Jan and I got there seconds after it happened. People were still shouting with surprise and dismay. The body lay in tatters on the tracks.
“Oh God,” Jan whispered. “That poor man.”
“What happened?” I asked the guy next to me.
“Suicide,” the guy said. “He hopped off the platform right when the train was coming by.”
“Christ,” I muttered. I wondered what our options were. There’d obviously be a delay while the police and paramedics attended to the scene. From the looks of it, Jan and I were going to be late for our friends’ wedding in New York that evening; people were already scooping up the remaining taxis to take to their destinations. It looked like we’d be stuck there for a while.
There was a Dunkin Donuts on the platform and I suggested to Jan that we go in and wait until everything was cleaned up. She agreed.
I sipped coffee while Jan picked at a bagel without eating it. The police had just arrived. They draped the man’s torso and head with a cloth, but his legs were still uncovered. They were about 10 and 15 feet from the torso, respectively. Whatever blood there was had been soaked up by the gravel between the tracks. Still, there were spatters on the platform and nearby structures, including the window of the Dunkin Donuts. An employee went out a couple minutes later and wiped it off.
I watched the cleanup on the tracks and Jan texted our other wedding-bound friends. She mumbled something about not being in the mood to see a bunch of happy people after having to look at a dead body. I wasn’t paying much attention to her, though. I was staring at the cloth covering the dead man’s torso.
It had moved.
At first, I thought it was just the wind.
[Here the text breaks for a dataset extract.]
Genes (1253): A2M, A4GNT, ABCA1, ABCA5, ABCF1, ABCG8, ABRA, ACAD9, ACADL, ACBD4, ACKR3, ACOT11, ACOT8, ACOX1, ACP1, ACP6, ACR, ACSF3, ACSS2, ACTL7A, ACYP2, ADAD2, ADAM9, ADAMTS4, ADCY10, ADCY5, ADCY6, ADCY9, ADD3, ADGRF1, ADGRG2, ADIPOR2, ADNP, ADNP2, ADRB2, ADSS2, AFAP1L2, AGBL2, AGMO, AGPAT1, AHSA1, AKAP12, AKAP13, AKAP9, ALG3, ALKBH7, ALPK1, ALPK3, AMER1, ANAPC5, ANKEF1, ANKLE2, ANKMY2, ANKRD11, ANKRD27, ANKRD33B, ANKRD53, ANO6, AP3B2, APBB2, APLF, APLP2, APOB, AR, ARHGAP20, ARHGAP21, ARHGAP27, ARHGAP31, ARHGAP44, ARHGDIB, ARHGEF10, ARHGEF11, ARHGEF16, ARHGEF17, ARHGEF26, ARL4D, ART1, ASAP2, ASB14, ASB9, ASPSCR1, ATAD2, ATAD5, ATF5, ATF7IP, ATG4B, ATL3, ATP10B, ATP12A, ATP13A3, ATP13A4, ATP1B4, ATP2A3, ATP6AP1, AWAT2, AXDND1, B4GALT1, BAIAP3, BANK1, BBOF1, BBS2, BBS4, BCAM, BCAN, BCAP29, BCKDHB, BCORL1, BDP1, BFSP1, BICD2, BID, BIRC2, BLNK, BLOC1S6, BMP15, BMS1, BNC2, BNIP5, BRD1, BRDT, BRME1, BRPF3, BTBD16, BTN1A1, BTNL9, BUD13, C10orf67, C10orf71, C10orf90, C11orf42, C16orf46, C16orf90, C1D, C1QB, C1QL1, C1orf116, C1orf198, C1orf52, C20orf96, C2orf69, C4orf50, C5, C5orf15, C6orf163, C6orf58, C9orf43, CA2, CA7, CABIN1, CABP2, CABYR, CACNA1G, CAD, CAGE1, CALCR, CALR3, CAMSAP1, CAMTA2, CAPN10, CAPRIN2, CARMIL3, CARS2, CASP6, CASP8AP2, CASS4, CASZ1, CBR3, CBY2, CCDC110, CCDC122, CCDC125, CCDC14, CCDC141, CCDC146, CCDC152, CCDC154, CCDC174, CCDC175, CCDC178, CCDC18, CCDC34, CCDC40, CCDC42, CCDC66, CCDC71, CCDC78, CCDC80, CCDC81, CCDC86, CCDC89, CCKBR, CCL22, CCND1, CCNT1, CCR4, CCR5, CD109, CD164, CD38, CD44, CD48, CDC42BPB, CDC42BPG, CDC42EP1, CDCA5, CDH17, CDHR2, CDHR3, CDK18, CDK5RAP3, CDKL3, CDR2L, CDT1, CENPA, CENPE, CEP120, CEP135, CEP20, CEP250, CEP44, CEP68, CFAP157, CFAP43, CFAP44, CFAP58, CFAP65, CFLAR, CFP, CHGA, CHM, CHRNA2, CIAO3, CIMAP1A, CIMAP2, CIZ1, CKAP2L, CLDN16, CLDN20, CLEC11A, CLEC1B, CLEC4D, CLGN, CLIP1, CLMN, CLPTM1L, CLSTN3, CNBD2, CNOT12, CNTLN, COBLL1, COL17A1, COL19A1, COL1A2, COL20A1, COL24A1, COL27A1, COL3A1, COL4A1, COL4A2, COL4A4, COL7A1, COL9A1, COQ8A, CPAP, CPB2, CPLX4, CPM, CPPED1, CPT1B, CPZ, CRAMP1, CROCC, CRYBG1, CRYBG3, CSGALNACT1, CSMD2, CSPG5, CTBP2, CTDP1, CTH, CTNS, CTPS1, CTSS, CUBN, CUEDC1, CUL9, DAXX, DBT, DCHS1, DCLRE1B, DCLRE1C, DCST1, DDOST, DDX1, DDX10, DDX20, DDX21, DDX4, DDX60, DENND1C, DENND4A, DENND4B, DGKQ, DHX30, DHX36, DHX37, DICER1, DIDO1, DIS3, DLEC1, DMBT1, DMXL1, DNAI1, DNAJC1, DNAJC30, DNASE1, DNASE1L1, DNMT1, DNPEP, DNTTIP2, DOCK10, DOCK2, DOP1A, DPP3, DPP6, DPP9, DPY19L1, DRC1, DRC11, DRC2, DRC3, DRC5, DRC7, DRC9, DRGX, DSC2, DSC3, DSG2, DSP, DTHD1, DUOX2, DUSP8, DYRK2, DZANK1, DZIP1, E4F1, ECE1, ECHDC3, ECM1, ECM2, ECRG4, EFCAB6, EFHB, EFNA1, EFR3A, EFS, EGFL8, EGFR, EIF3I, EIF4EBP1, EIF5B, EMD, ENGASE, ENPP3, ENTHD1, ENTPD3, EPHA1, EPHA8, EPS15, EPS8L3, ERAP1, ERCC6, ERCC6L, ERCC6L2, ERICH3, ESCO2, ESR2, EVC2, EVPL, EXO1, EXTL1, F10, F8, FAAH, FAAP100, FAH, FAM120B, FAM163A, FAM184A, FAM184B, FAM194C, FAM20B, FAM227A, FAM234B, FAN1, FANCD2, FANCM, FANK1, FASN, FASTKD4, FAT4, FAXDC2, FBF1, FBN2, FBXO24, FBXO47, FECH, FGB, FGL1, FGR, FLACC1, FLT1, FLT3LG, FLVCR1, FMN2, FNDC1, FNIP1, FOCAD, FOXH1, FRAS1, FREM2, FRK, FRMPD4, FSCN3, FSHR, FUCA1, FYB1, FYCO1, GABRA6, GAPDHS, GAR1, GAREM2, GARIN3, GARNL3, GARRE1, GARS1, GASK1A, GASK1B, GBGT1, GCAT, GCC2, GCDH, GCM2, GEMIN5, GEN1, GGA3, GHR, GHRHR, GJA5, GKN2, GLB1, GLB1L, GLB1L2, GLE1, GLIPR1, GLO1, GNAS, GNL1, GNL3, GOLGA4, GOLGB1, GOLM1, GPAT2, GPATCH1, GPATCH4, GPHB5, GPR171, GPR39, GPR50, GPRASP2, GPRASP3, GPRC5D, GPX5, GRID2, GRK1, GTF3A, GUCY2C, GUCY2D, GUSB, H1-8, HAL, HAPLN3, HAUS3, HECTD4, HECW1, HECW2, HELB, HELZ, HERPUD2, HFE, HFM1, HGS, HGSNAT, HIPK2, HIPK4, HJURP, HKDC1, HLTF, HMCES, HNRNPDL, HNRNPM, HORMAD1, HPS3, HPS4, HRC, HSD11B2, HSDL2, HSH2D, HSPG2, HTT, IBSP, ICE1, IFNGR1, IFNK, IFNLR1, IFT25, IFT46, IGDCC3, IGF2R, IL10RA, IL17RA, IL17RC, IL19, IL1A, IL1B, IL20RA, IL22RA1, IL4I1, IL6R, IMPG1, INPP5F, INPP5J, INSYN2B, INTS1, INTS8, INTU, IQCF1, IQCN, IQGAP1, IQSEC3, IRAK4, IRF2BP1, ISM2, ITGA11, ITGA2, ITGA3, ITPKC, ITPR2, IWS1, JAKMIP3, JMY, JPH3, KANSL1L, KARS1, KATNIP, KCNA10, KCNA6, KCNK6, KCNQ3, KCNRG, KCNV2, KCTD19, KDM1B, KDM4C, KIAA0408, KIAA0513, KIAA0586, KIAA1549, KIAA1614, KIF1C, KIF24, KIZ, KLC3, KLF17, KLF4, KLHDC8B, KLHL24, KLHL31, KMT2C, KMT2E, KNL1, KPNA7, KRI1, KRT14, KRT19, KRT36, KRT4, KRT78, KRT80, KRT84, LAMA4, LAMC2, LARP1B, LCMT2, LCT, LENG9, LEPR, LGALS3BP, LIG4, LINGO1, LIPT1, LLGL1, LMO7, LMTK2, LNPEP, LNX2, LPAR6, LPIN1, LPIN3, LPO, LRFN1, LRIG3, LRP3, LRRC25, LRRC63, LRRC66, LRRC72, LRRC8E, LRRK1, LRRK2, LUZP2, LYAR, LYPD3, LYPD4, LYST, LYZL4, MAGI3, MAGIX, MAK, MAK16, MAMDC4, MAN2C1, MANEA, MANSC4, MAP1A, MAP7D3, MAPK13, MARCHF4, MARCHF8, MAST4, MB, MBD4, MBOAT2, MCM9, MCOLN3, MCPH1, MDM4, MECOM, MED13, MEFV, MEGF6, MEI1, MEIOC, MEP1A, MEP1B, METTL21C, MGAT5B, MICALL1, MICU2, MIDEAS, MIDN, MIIP, MIPOL1, MIS18BP1, MKI67, MLPH, MLXIP, MLXIPL, MMS22L, MNMIP1, MOCOS, MON1B, MORC3, MORN1, MPDZ, MPHOSPH9, MPO, MPP3, MREG, MRNIP, MROH2B, MRPL32, MRPS30, MRPS35, MSH6, MST1, MST1R, MTCL1, MTHFR, MTMR4, MYB, MYBL2, MYBPC2, MYH3, MYLK3, MYO18B, MYO1H, MYO9A, MYOCD, MYOM1, MYOZ1, MYPN, MYRF, MYT1L, NAA30, NARF, NBAS, NCF1, NCF2, NCOR1, NCR1, NDUFA6, NEDD9, NEK8, NES, NFIL3, NHERF4, NHSL1, NKPD1, NME8, NMRK1, NMUR1, NNMT, NOC2L, NOL9, NOM1, NOP14, NOTCH3, NOX3, NPFFR2, NPR1, NQO2, NRCAM, NRDE2, NRK, NSD2, NSMCE1, NSUN3, NT5E, NTN5, NUFIP1, NUGGC, NUP107, NUP160, NUP210L, NUTM1, NVL, OCLN, ODR4, OFD1, OGFOD1, OIP5, OMA1, OPLAH, OSBPL11, OSBPL7, OSGIN1, OSMR, OTUD4, OTULINL, P2RY14, P3H1, PADI1, PADI2, PADI6, PAFAH2, PALB2, PALM3, PANK4, PAPLN, PASK, PAX8, PCDH19, PCED1B, PCM1, PCNX4, PCOLCE, PCP4L1, PCSK4, PDCD11, PDHX, PDIA2, PDZD2, PDZD9, PEAK1, PEG3, PELP1, PER1, PER3, PEX1, PEX10, PEX13, PFKM, PFN4, PGLYRP2, PHF3, PHRF1, PI4KA, PIBF1, PIDD1, PIGG, PIGO, PIGV, PIGW, PIK3C2A, PIP5K1A, PITRM1, PIWIL4, PKHD1, PKHD1L1, PLA1A, PLA2G2C, PLA2G4E, PLBD1, PLCB3, PLCB4, PLCE1, PLD3, PLD6, PLEKHG1, PLEKHG4, PLEKHG6, PLK1, PML, PMM2, PMP2, PNPLA3, PNPLA6, POC1B, PODN, PODXL2, POLD2, POLE, POLR1A, POLR1G, POLR3H, POR, POSTN, POU2F1, POU2F3, PPFIA3, PPFIA4, PPM1E, PPM1G, PPP1R15B, PPRC1, PRDM14, PRKCSH, PRKD1, PRKG2, PRNP, PRPH, PRRG4, PRRT3, PRUNE2, PSMB1, PSMB11, PSMG2, PTGER4, PTGES2, PTK2B, PTPN12, PTPRJ, PTPRZ1, PTRH2, PUS7L, PXMP4, PYROXD1, QRICH2, QRSL1, QSOX1, RAB17, RAD17, RAD18, RAD51AP1, RAD51D, RAG1, RALGPS2, RBBP8NL, RBFA, RBM28, RBM44, RBMX2, RCC1L, RCHY1, RCSD1, REC8, RECQL5, REM1, RESF1, REV1, REV3L, REXO1, RFX2, RGN, RGS12, RGS3, RGS9, RHBDD1, RHBDD3, RHOF, RIBC2, RIF1, RIMBP2, RIMS3, RIN1, RIOX2, RMI1, RNASE10, RNASE6, RNF17, RNF186, RNF20, RNF32, RNF34, RNF38, RNF4, RNF43, RNH1, RO60, RP1L1, RPGR, RPGRIP1, RRBP1, RRM2B, RRP1B, RRP8, RRP9, RSAD2, RSPH6A, RTL9, RTP1, RTP4, RYR1, SACK1G, SAMD11, SAMD7, SBF1, SCAPER, SCEL, SCML2, SCN11A, SCN3A, SCNN1G, SCPEP1, SCTR, SCUBE1, SCYL3, SDF4, SDK1, SDK2, SEC16A, SEC16B, SEC31B, SECISBP2, SELE, SELP, SEMA4A, SENP5, SEPSECS, SERINC2, SERINC5, SETD2, SETX, SFMBT2, SFSWAP, SFTPB, SFTPD, SGCG, SH3BP2, SH3D19, SH3RF2, SH3TC1, SH3TC2, SHBG, SHCBP1L, SHKBP1, SHPRH, SIGLEC15, SIRT4, SIRT6, SKIL, SLAMF1, SLC12A3, SLC13A3, SLC13A4, SLC14A1, SLC16A14, SLC16A7, SLC1A5, SLC22A14, SLC24A2, SLC25A17, SLC25A33, SLC25A35, SLC25A40, SLC27A4, SLC27A6, SLC28A1, SLC30A4, SLC34A2, SLC36A4, SLC39A5, SLC43A3, SLC44A4, SLC45A4, SLC4A11, SLC4A2, SLC51A, SLC51B, SLC5A8, SLC5A9, SLC68A1, SLC9A3, SLC9B1, SLC9B2, SLF1, SLIT2, SMC1B, SMC4, SMOC2, SMPDL3A, SMPDL3B, SMTNL1, SND1, SNX11, SNX29, SORCS3, SOX9, SPACA3, SPAG16, SPAG17, SPARCL1, SPART, SPATA18, SPATA19, SPATA21, SPATA24, SPDL1, SPDYA, SPG11, SPHKAP, SPMAP1, SPMAP2, SPOCD1, SPRTN, SPTA1, SPTAN1, SS18L1, SSH2, SSH3, STAB2, STAT6, STIL, STK33, STRN3, STXBP3, SUCO, SUN1, SUN2, SWSAP1, SYBU, SYCP2, SYDE1, SYNGR4, SYNJ2, SYTL3, SYTL5, SZT2, TAC3, TACC3, TAF1C, TANC1, TAPBP, TARBP1, TBC1D25, TBC1D8, TBCD, TBL2, TBX10, TBXA2R, TBXAS1, TCOF1, TDRD1, TDRD6, TECPR1, TECPR2, TEDC2, TEKT5, TEKTL1, TELO2, TEP1, TERF2, TET1, TET2, TFAM, TG, THEM4, THEMIS, THPO, THUMPD1, THUMPD2, TICRR, TIMM50, TINF2, TLL2, TLR1, TLR3, TLR6, TM4SF20, TMC5, TMCC2, TMCC3, TMEM123, TMEM126B, TMEM132E, TMEM181, TMEM190, TMEM200A, TMEM26, TMEM38B, TMEM59L, TMEM71, TMEM89, TMPRSS11D, TNC, TNFRSF19, TNFRSF8, TNFSF13B, TNS1, TOP2A, TOP3A, TOPAZ1, TP53TG5, TPMT, TPP1, TRAF6, TRANK1, TRAPPC9, TRH, TRIM21, TRIM26, TRIM42, TRIM45, TRIM46, TRMT44, TRPM4, TSC1, TSHZ2, TSNAXIP1, TSPOAP1, TSPYL2, TTBK1, TTC21A, TTC3, TTF2, TTI1, TTLL4, TUBD1, TUBGCP2, TULP4, TUT7, UBE3C, UBE3D, UBIAD1, UBN1, UBR7, UGGT1, UGGT2, UMPS, UNC79, UPF3A, UQCRC1, URB1, UROS, USF3, USP10, USP35, USP42, USP45, USP6NL, UTP20, VARS2, VASN, VPS13C, VPS35L, VPS53, VSIG10L, VWF, WDFY3, WDR36, WDR55, WDR62, WDR90, WEE2, WFIKKN2, WNK1, WNK3, WWC1, XDH, XKRX, XPA, XRCC2, XRCC3, XRCC4, XYLT1, YBEY, YIPF2, YIPF6, YME1L1, ZBED4, ZBTB4, ZBTB6, ZC2HC1B, ZC3H3, ZC3HAV1, ZFAND4, ZFHX3, ZFP30, ZFP82, ZFPM1, ZFYVE19, ZFYVE28, ZMYM4, ZMYND15, ZMYND19, ZNF142, ZNF180, ZNF185, ZNF23, ZNF275, ZNF318, ZNF326, ZNF366, ZNF407, ZNF445, ZNF446, ZNF467, ZNF473, ZNF518A, ZNF541, ZNF638, ZNF646, ZNF692, ZNF7, ZNF791, ZNF804B, ZNF831, ZNHIT2, ZNHIT3, ZSCAN10, ZSWIM2, ZSWIM3
Column: mmc10.xlsx-Table_S9-Unnamed_6

Paper: PMC8980745 (part 6 of 35)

It wasn’t. It obviously wasn’t. Just one small location on the cloth was jutting upward and then pulling back. From the looks of it, no one else had noticed.
Then a cop did.
“Hey,” he shouted to one of the guys from the coroner’s office, who was working on collecting one of the legs.
“Jan, look at the cloth covering the guy,” I instructed. She looked up.
The coroner glanced at the cop, who was pointing at the cloth. The coroner frowned.
The cloth jerked up hard and the coroner placed the leg back down on the tracks. I watched his mouth form the words, “what the f**k?”
He walked to the cloth and pulled it off. He was standing between me and the torso, but he backed away quickly after and I saw what he did. “What the f**k?,” I mimicked.
A thin, wiry thing was flopping back and forth out of a hole in the dead man’s back. Someone who looked like a boss yelled to get away, and everyone on the tracks hopped back onto the platform.
The thing flapped and writhed against the man’s bloody back. Jan was pleading with me to leave, but I couldn’t tear my eyes away. More and more of it poured out of the man’s body. Three feet. Five feet. Ten. Twenty. It slapped against the tracks and gravel as if it were being electrocuted; more and more and more ejected itself from the corpse until it was free.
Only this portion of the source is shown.